I settled for far less than I could have gotten in terms of HD space largely because I wanted to increase the speed while still buying off the rack. The default spin speed for laptop HDs is 5400 RPM, with 7200 RPM also being available but significantly harder to find in sizes of 1 TB and up. On the old laptop CPU speed was the main constraint on my CPU hogs, but I sensed that disk speed was a significant factor whenever the files being worked on were large. 750 GB with 7200 RPM was pretty much the largest HD I could find without custom-ordering and also without accepting compromises in terms of screen quality and CPU speed.

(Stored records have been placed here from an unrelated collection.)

Pathway: Metabolic pathways - Pseudoalteromonas nigrifaciens (part 1 of 8)
KEGG pathway png01100
Organism: Pseudoalteromonas nigrifaciens (Prokaryotes > Bacteria > other Gammaproteobacteria > Pseudoalteromonas)
Class: Pathway map

## Fatty acid biosynthesis, elongation (module M00083, complete in this genome)
1) Acetyl-[acyl-carrier protein] + Malonyl-[acyl-carrier protein] <=> Acetoacetyl-[acp]. Acetyl-[acyl-carrier protein] + Malonyl-[acyl-carrier protein] <=> Acetoacetyl-[acp] + CO2 + Acyl-carrier protein (R04355, EC 2.3.1.179, 2.3.1.41). Catalysed by 3-oxoacyl-[acyl-carrier-protein] synthase I: fabB (PNIG_a2752), fabB (PNIG_b0558); 3-oxoacyl-[acyl-carrier-protein] synthase II: fabF (PNIG_a2425), fabF (PNIG_b0562).
2) Acetoacetyl-[acp] <=> (3R)-3-Hydroxybutanoyl-[acyl-carrier protein]. (3R)-3-Hydroxybutanoyl-[acyl-carrier protein] + NADP+ <=> Acetoacetyl-[acp] + NADPH + H+ (R04533, EC 1.1.1.100). Catalysed by 3-oxoacyl-[acyl-carrier protein] reductase: PNIG_a1054, fabG (PNIG_a1079), fabG (PNIG_a1938), fabG (PNIG_a2427), fabG (PNIG_a2801), fabG (PNIG_b0561).
3) (3R)-3-Hydroxybutanoyl-[acyl-carrier protein] <=> But-2-enoyl-[acyl-carrier protein]. (3R)-3-Hydroxybutanoyl-[acyl-carrier protein] <=> But-2-enoyl-[acyl-carrier protein] + H2O (R04428, EC 4.2.1.59). Catalysed by 3-hydroxyacyl-[acyl-carrier protein] dehydratase / trans-2-decenoyl-[acyl-carrier protein] isomerase: fabA (PNIG_a1987); 3-hydroxyacyl-[acyl-carrier-protein] dehydratase: fabZ (PNIG_a2683).
4) But-2-enoyl-[acyl-carrier protein] <=> Butyryl-[acp]. Butyryl-[acp] + NAD+ <=> But-2-enoyl-[acyl-carrier protein] + NADH + H+ (R04429, EC 1.3.1.9). Catalysed by enoyl-[acyl-carrier protein] reductase / trans-2-enoyl-CoA reductase (NAD+): fabV (PNIG_a2914).
5) Butyryl-[acp] + Malonyl-[acyl-carrier protein] <=> 3-Oxohexanoyl-[acp]. Butyryl-[acp] + Malonyl-[acyl-carrier protein] <=> 3-Oxohexanoyl-[acp] + CO2 + Acyl-carrier protein (R04952, EC 2.3.1.179, 2.3.1.41). Catalysed by 3-oxoacyl-[acyl-carrier-protein] synthase I: fabB; 3-oxoacyl-[acyl-carrier-protein] synthase II: fabF.
6) 3-Oxohexanoyl-[acp] <=> (3R)-3-Hydroxyhexanoyl-[acyl-carrier protein]. (3R)-3-Hydroxyhexanoyl-[acyl-carrier protein] + NADP+ <=> 3-Oxohexanoyl-[acp] + NADPH + H+ (R04953, EC 1.1.1.100). Catalysed by 3-oxoacyl-[acyl-carrier protein] reductase: PNIG_a1054, fabG.
7) (3R)-3-Hydroxyhexanoyl-[acyl-carrier protein] <=> trans-Hex-2-enoyl-[acp]. (3R)-3-Hydroxyhexanoyl-[acyl-carrier protein] <=> trans-Hex-2-enoyl-[acp] + H2O (R04954, EC 4.2.1.59). Catalysed by 3-hydroxyacyl-[acyl-carrier protein] dehydratase / trans-2-decenoyl-[acyl-carrier protein] isomerase: fabA; 3-hydroxyacyl-[acyl-carrier-protein] dehydratase: fabZ.
8) trans-Hex-2-enoyl-[acp] <=> Hexanoyl-[acp]. Hexanoyl-[acp] + NAD+ <=> trans-Hex-2-enoyl-[acp] + NADH + H+ (R04955, EC 1.3.1.9). Catalysed by enoyl-[acyl-carrier protein] reductase / trans-2-enoyl-CoA reductase (NAD+): fabV.
9) Hexanoyl-[acp] + Malonyl-[acyl-carrier protein] <=> 3-Oxooctanoyl-[acp]. Hexanoyl-[acp] + Malonyl-[acyl-carrier protein] <=> 3-Oxooctanoyl-[acp] + CO2 + Acyl-carrier protein (R04957, EC 2.3.1.179, 2.3.1.41). Catalysed by 3-oxoacyl-[acyl-carrier-protein] synthase I: fabB; 3-oxoacyl-[acyl-carrier-protein] synthase II: fabF.
10) 3-Oxooctanoyl-[acp] <=> (3R)-3-Hydroxyoctanoyl-[acyl-carrier protein]. (3R)-3-Hydroxyoctanoyl-[acyl-carrier protein] + NADP+ <=> 3-Oxooctanoyl-[acp] + NADPH + H+ (R04536, EC 1.1.1.100). Catalysed by 3-oxoacyl-[acyl-carrier protein] reductase: PNIG_a1054, fabG.
11) (3R)-3-Hydroxyoctanoyl-[acyl-carrier protein] <=> trans-Oct-2-enoyl-[acp]. (3R)-3-Hydroxyoctanoyl-[acyl-carrier protein] <=> trans-Oct-2-enoyl-[acp] + H2O (R04537, EC 4.2.1.59). Catalysed by 3-hydroxyacyl-[acyl-carrier protein] dehydratase / trans-2-decenoyl-[acyl-carrier protein] isomerase: fabA; 3-hydroxyacyl-[acyl-carrier-protein] dehydratase: fabZ.
12) trans-Oct-2-enoyl-[acp] <=> Octanoyl-[acp]. Octanoyl-[acp] + NAD+ <=> trans-Oct-2-enoyl-[acp] + NADH + H+ (R04958, EC 1.3.1.9). Catalysed by enoyl-[acyl-carrier protein] reductase / trans-2-enoyl-CoA reductase (NAD+): fabV.
13) Octanoyl-[acp] + Malonyl-[acyl-carrier protein] <=> 3-Oxodecanoyl-[acp]. Octanoyl-[acp] + Malonyl-[acyl-carrier protein] <=> 3-Oxodecanoyl-[acp] + CO2 + Acyl-carrier protein (R04960, EC 2.3.1.179, 2.3.1.41). Catalysed by 3-oxoacyl-[acyl-carrier-protein] synthase I: fabB; 3-oxoacyl-[acyl-carrier-protein] synthase II: fabF.
14) 3-Oxodecanoyl-[acp] <=> (3R)-3-Hydroxydecanoyl-[acyl-carrier protein]. (3R)-3-Hydroxydecanoyl-[acyl-carrier protein] + NADP+ <=> 3-Oxodecanoyl-[acp] + NADPH (R04534, EC 1.1.1.100). Catalysed by 3-oxoacyl-[acyl-carrier protein] reductase: PNIG_a1054, fabG.
15) (3R)-3-Hydroxydecanoyl-[acyl-carrier protein] <=> trans-Dec-2-enoyl-[acp]. (3R)-3-Hydroxydecanoyl-[acyl-carrier protein] <=> trans-Dec-2-enoyl-[acp] + H2O (R04535, EC 4.2.1.59). Catalysed by 3-hydroxyacyl-[acyl-carrier protein] dehydratase / trans-2-decenoyl-[acyl-carrier protein] isomerase: fabA; 3-hydroxyacyl-[acyl-carrier-protein] dehydratase: fabZ.
16) trans-Dec-2-enoyl-[acp] <=> Decanoyl-[acp]. Decanoyl-[acp] + NAD+ <=> trans-Dec-2-enoyl-[acp] + NADH + H+ (R04961, EC 1.3.1.9). Catalysed by enoyl-[acyl-carrier protein] reductase / trans-2-enoyl-CoA reductase (NAD+): fabV.
17) Decanoyl-[acp] + Malonyl-[acyl-carrier protein] <=> 3-Oxododecanoyl-[acp]. Decanoyl-[acp] + Malonyl-[acyl-carrier protein] <=> 3-Oxododecanoyl-[acp] + CO2 + Acyl-carrier protein (R04963, EC 2.3.1.179, 2.3.1.41). Catalysed by 3-oxoacyl-[acyl-carrier-protein] synthase I: fabB; 3-oxoacyl-[acyl-carrier-protein] synthase II: fabF.
18) 3-Oxododecanoyl-[acp] <=> (3R)-3-Hydroxydodecanoyl-[acyl-carrier protein]. (3R)-3-Hydroxydodecanoyl-[acyl-carrier protein] + NADP+ <=> 3-Oxododecanoyl-[acp] + NADPH + H+ (R04964, EC 1.1.1.100). Catalysed by 3-oxoacyl-[acyl-carrier protein] reductase: PNIG_a1054, fabG.
19) (3R)-3-Hydroxydodecanoyl-[acyl-carrier protein] <=> trans-Dodec-2-enoyl-[acp]. (3R)-3-Hydroxydodecanoyl-[acyl-carrier protein] <=> trans-Dodec-2-enoyl-[acp] + H2O (R04965, EC 4.2.1.59). Catalysed by 3-hydroxyacyl-[acyl-carrier protein] dehydratase / trans-2-decenoyl-[acyl-carrier protein] isomerase: fabA; 3-hydroxyacyl-[acyl-carrier-protein] dehydratase: fabZ.
20) trans-Dodec-2-enoyl-[acp] <=> Dodecanoyl-[acyl-carrier protein]. Dodecanoyl-[acyl-carrier protein] + NAD+ <=> trans-Dodec-2-enoyl-[acp] + NADH + H+ (R04724, EC 1.3.1.9). Catalysed by enoyl-[acyl-carrier protein] reductase / trans-2-enoyl-CoA reductase (NAD+): fabV.
21) Dodecanoyl-[acyl-carrier protein] + Malonyl-[acyl-carrier protein] <=> 3-Oxotetradecanoyl-[acp]. Dodecanoyl-[acyl-carrier protein] + Malonyl-[acyl-carrier protein] <=> 3-Oxotetradecanoyl-[acp] + CO2 + Acyl-carrier protein (R04726, EC 2.3.1.179, 2.3.1.41). Catalysed by 3-oxoacyl-[acyl-carrier-protein] synthase I: fabB; 3-oxoacyl-[acyl-carrier-protein] synthase II: fabF.
22) 3-Oxotetradecanoyl-[acp] <=> (3R)-3-Hydroxytetradecanoyl-[acyl-carrier protein]. (3R)-3-Hydroxytetradecanoyl-[acyl-carrier protein] + NADP+ <=> 3-Oxotetradecanoyl-[acp] + NADPH + H+ (R04566, EC 1.1.1.100). Catalysed by 3-oxoacyl-[acyl-carrier protein] reductase: PNIG_a1054, fabG.
23) (3R)-3-Hydroxytetradecanoyl-[acyl-carrier protein] <=> trans-Tetradec-2-enoyl-[acp]. (3R)-3-Hydroxytetradecanoyl-[acyl-carrier protein] <=> trans-Tetradec-2-enoyl-[acp] + H2O (R04568, EC 4.2.1.59). Catalysed by 3-hydroxyacyl-[acyl-carrier protein] dehydratase / trans-2-decenoyl-[acyl-carrier protein] isomerase: fabA; 3-hydroxyacyl-[acyl-carrier-protein] dehydratase: fabZ.
24) trans-Tetradec-2-enoyl-[acp] <=> Tetradecanoyl-[acp]. Tetradecanoyl-[acp] + NAD+ <=> trans-Tetradec-2-enoyl-[acp] + NADH + H+ (R04966, EC 1.3.1.9). Catalysed by enoyl-[acyl-carrier protein] reductase / trans-2-enoyl-CoA reductase (NAD+): fabV.
25) Tetradecanoyl-[acp] + Malonyl-[acyl-carrier protein] <=> 3-Oxohexadecanoyl-[acp]. Tetradecanoyl-[acp] + Malonyl-[acyl-carrier protein] <=> 3-Oxohexadecanoyl-[acp] + CO2 + Acyl-carrier protein (R04968, EC 2.3.1.179, 2.3.1.41). Catalysed by 3-oxoacyl-[acyl-carrier-protein] synthase I: fabB; 3-oxoacyl-[acyl-carrier-protein] synthase II: fabF.
26) 3-Oxohexadecanoyl-[acp] <=> (3R)-3-Hydroxypalmitoyl-[acyl-carrier protein]. (3R)-3-Hydroxypalmitoyl-[acyl-carrier protein] + NADP+ <=> 3-Oxohexadecanoyl-[acp] + NADPH + H+ (R04543, EC 1.1.1.100). Catalysed by 3-oxoacyl-[acyl-carrier protein] reductase: PNIG_a1054, fabG.
27) (3R)-3-Hydroxypalmitoyl-[acyl-carrier protein] <=> trans-Hexadec-2-enoyl-[acp]. (3R)-3-Hydroxypalmitoyl-[acyl-carrier protein] <=> trans-Hexadec-2-enoyl-[acp] + H2O (R04544, EC 4.2.1.59). Catalysed by 3-hydroxyacyl-[acyl-carrier protein] dehydratase / trans-2-decenoyl-[acyl-carrier protein] isomerase: fabA; 3-hydroxyacyl-[acyl-carrier-protein] dehydratase: fabZ.
28) trans-Hexadec-2-enoyl-[acp] <=> Hexadecanoyl-[acp]. Hexadecanoyl-[acp] + NAD+ <=> trans-Hexadec-2-enoyl-[acp] + NADH + H+ (R04969, EC 1.3.1.9). Catalysed by enoyl-[acyl-carrier protein] reductase / trans-2-enoyl-CoA reductase (NAD+): fabV.
# Cardiolipin Biosynthesis CL(18:1(11Z)/18:1(9Z)/22:5(7Z,10Z,13Z,16Z,19Z)/18:2(9Z,12Z)) (SMP0070553, PW071569)

Organism: Mus musculus
Category: Metabolic

## Summary
Cardiolipin (CL) is an important component of the inner mitochondrial membrane where it constitutes about 20% of the total lipid composition. It is essential for the optimal function of numerous enzymes that are involved in mitochondrial energy metabolism (Wikipedia). Cardiolipin biosynthesis occurs mainly in the mitochondria, but there also exists an alternative synthesis route for CDP-diacylglycerol that takes place in the endoplasmic reticulum. This second route may supplement this pathway. All membrane-localized enzymes are coloured dark green in the image. First, dihydroxyacetone phosphate (or glycerone phosphate) from glycolysis is used by the cytosolic enzyme glycerol-3-phosphate dehydrogenase [NAD(+)] to synthesize sn-glycerol 3-phosphate. Second, the mitochondrial outer membrane enzyme glycerol-3-phosphate acyltransferase esterifies an acyl-group to the sn-1 position of sn-glycerol 3-phosphate to form 1-acyl-sn-glycerol 3-phosphate (lysophosphatidic acid or LPA). Third, the enzyme 1-acyl-sn-glycerol-3-phosphate acyltransferase converts LPA into phosphatidic acid (PA or 1,2-diacyl-sn-glycerol 3-phosphate) by esterifying an acyl-group to the sn-2 position of the glycerol backbone. PA is then transferred to the inner mitochondrial membrane to continue cardiolipin synthesis. Fourth, magnesium-dependent phosphatidate cytidylyltransferase catalyzes the conversion of PA into CDP-diacylglycerol. Fifth, CDP-diacylglycerol--glycerol-3-phosphate 3-phosphatidyltransferase synthesizes phosphatidylglycerophosphate (PGP). Sixth, phosphatidylglycerophosphatase and protein-tyrosine phosphatase dephosphorylates PGP to form phosphatidylglycerol (PG). Last, cardiolipin synthase catalyzes the synthesis of cardiolipin by transferring a phosphatidyl group from a second CDP-diacylglycerol to PG. It requires a divalent metal cation cofactor.

## Proteins
Glycerol-3-phosphate acyltransferase 1, mitochondrial (Gpam, Q61586); Phosphatidylglycerophosphatase and protein-tyrosine phosphatase 1 (Ptpmt1, Q66GT5); CDP-diacylglycerol--glycerol-3-phosphate 3-phosphatidyltransferase, mitochondrial (Pgs1, Q8BHF7); Phosphatidate cytidylyltransferase 2 (Cds2, Q99L43); 1-acyl-sn-glycerol-3-phosphate acyltransferase epsilon (Agpat5, Q9D1E8); Cardiolipin synthase (CMP-forming) (Crls1, Q80ZM8); Glycerol-3-phosphate dehydrogenase [NAD(+)], cytoplasmic (Gpd1, P13707)

## Metabolites
CDP-DG(18:1(11Z)/18:1(9Z)); CDP-DG(22:5(7Z,10Z,13Z,16Z,19Z)/18:2(9Z,12Z)); CL(18:1(11Z)/18:1(9Z)/22:5(7Z,10Z,13Z,16Z,19Z)/18:2(9Z,12Z)); Coenzyme A; Cytidine monophosphate; Cytidine triphosphate; Dihydroxyacetone phosphate; Glycerol 3-phosphate; Hydrogen Ion; LPA(18:1(11Z)/0:0); NAD; NADH; Oleoyl-CoA; PA(18:1(11Z)/18:1(9Z)); PG(18:1(11Z)/18:1(9Z)); PGP(18:1(11Z)/18:1(9Z)); Phosphate; Pyrophosphate; Water; cis-Vaccenoyl-CoA

## Reactions
1. NADH + Dihydroxyacetone phosphate + Hydrogen Ion => NAD + Glycerol 3-phosphate; enzyme: Glycerol-3-phosphate dehydrogenase [NAD(+)], cytoplasmic (Gpd1)
2. Glycerol 3-phosphate + cis-Vaccenoyl-CoA => Coenzyme A + LPA(18:1(11Z)/0:0); enzyme: Glycerol-3-phosphate acyltransferase 1, mitochondrial (Gpam)
3. Oleoyl-CoA + LPA(18:1(11Z)/0:0) => Coenzyme A + PA(18:1(11Z)/18:1(9Z)); enzyme: 1-acyl-sn-glycerol-3-phosphate acyltransferase epsilon (Agpat5)
4. Transport: PA(18:1(11Z)/18:1(9Z)) [Mitochondrial Outer Membrane] => PA(18:1(11Z)/18:1(9Z)) [Mitochondrial Inner Membrane]
5. Cytidine triphosphate + PA(18:1(11Z)/18:1(9Z)) => CDP-DG(18:1(11Z)/18:1(9Z)) + Pyrophosphate; enzyme: Phosphatidate cytidylyltransferase 2 (Cds2); EC 2.7.7.41
6. CDP-DG(18:1(11Z)/18:1(9Z)) + Glycerol 3-phosphate => Cytidine monophosphate + PGP(18:1(11Z)/18:1(9Z)); enzyme: CDP-diacylglycerol--glycerol-3-phosphate 3-phosphatidyltransferase, mitochondrial (Pgs1); EC 2.7.8.5
7. PGP(18:1(11Z)/18:1(9Z)) + Water => PG(18:1(11Z)/18:1(9Z)) + Phosphate; enzyme: Phosphatidylglycerophosphatase and protein-tyrosine phosphatase 1 (Ptpmt1)
8. CDP-DG(22:5(7Z,10Z,13Z,16Z,19Z)/18:2(9Z,12Z)) + PG(18:1(11Z)/18:1(9Z)) => Cytidine monophosphate + CL(18:1(11Z)/18:1(9Z)/22:5(7Z,10Z,13Z,16Z,19Z)/18:2(9Z,12Z)); enzyme: Cardiolipin synthase (CMP-forming) (Crls1)

## Linked pathways
Glycolysis via Dihydroxyacetone phosphate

My first priority after I got the new Asus was moving the CPU hogs over from the old laptop. I still haven't gotten any of them to break through 45% CPU usage (on the old laptop they routinely went up to 100%, which meant that if I wanted the system to remain responsive, I had to set them to launch at lower-than-normal priority--start /wait /belownormal and all that). I think the main performance constraint is now disk speed rather than CPU speed or memory.
I refuse to use newer Windows until the interface for Windows is improved. Vista and 7 are too Mac-like for me to handle. (I 99.9% of the time use XPs. My college until recently had 95s, 98s, 2000s and MEs running around. Most of the campus is XP, some Vistas. No 7s.
Adam, It isn't going to get any better.
I get arguments from friends when I say this, but I wish XP had never been superceded. I just don't like Vista and 7. I can't really put my finger on why; maybe it's what Roadgeek Adam said.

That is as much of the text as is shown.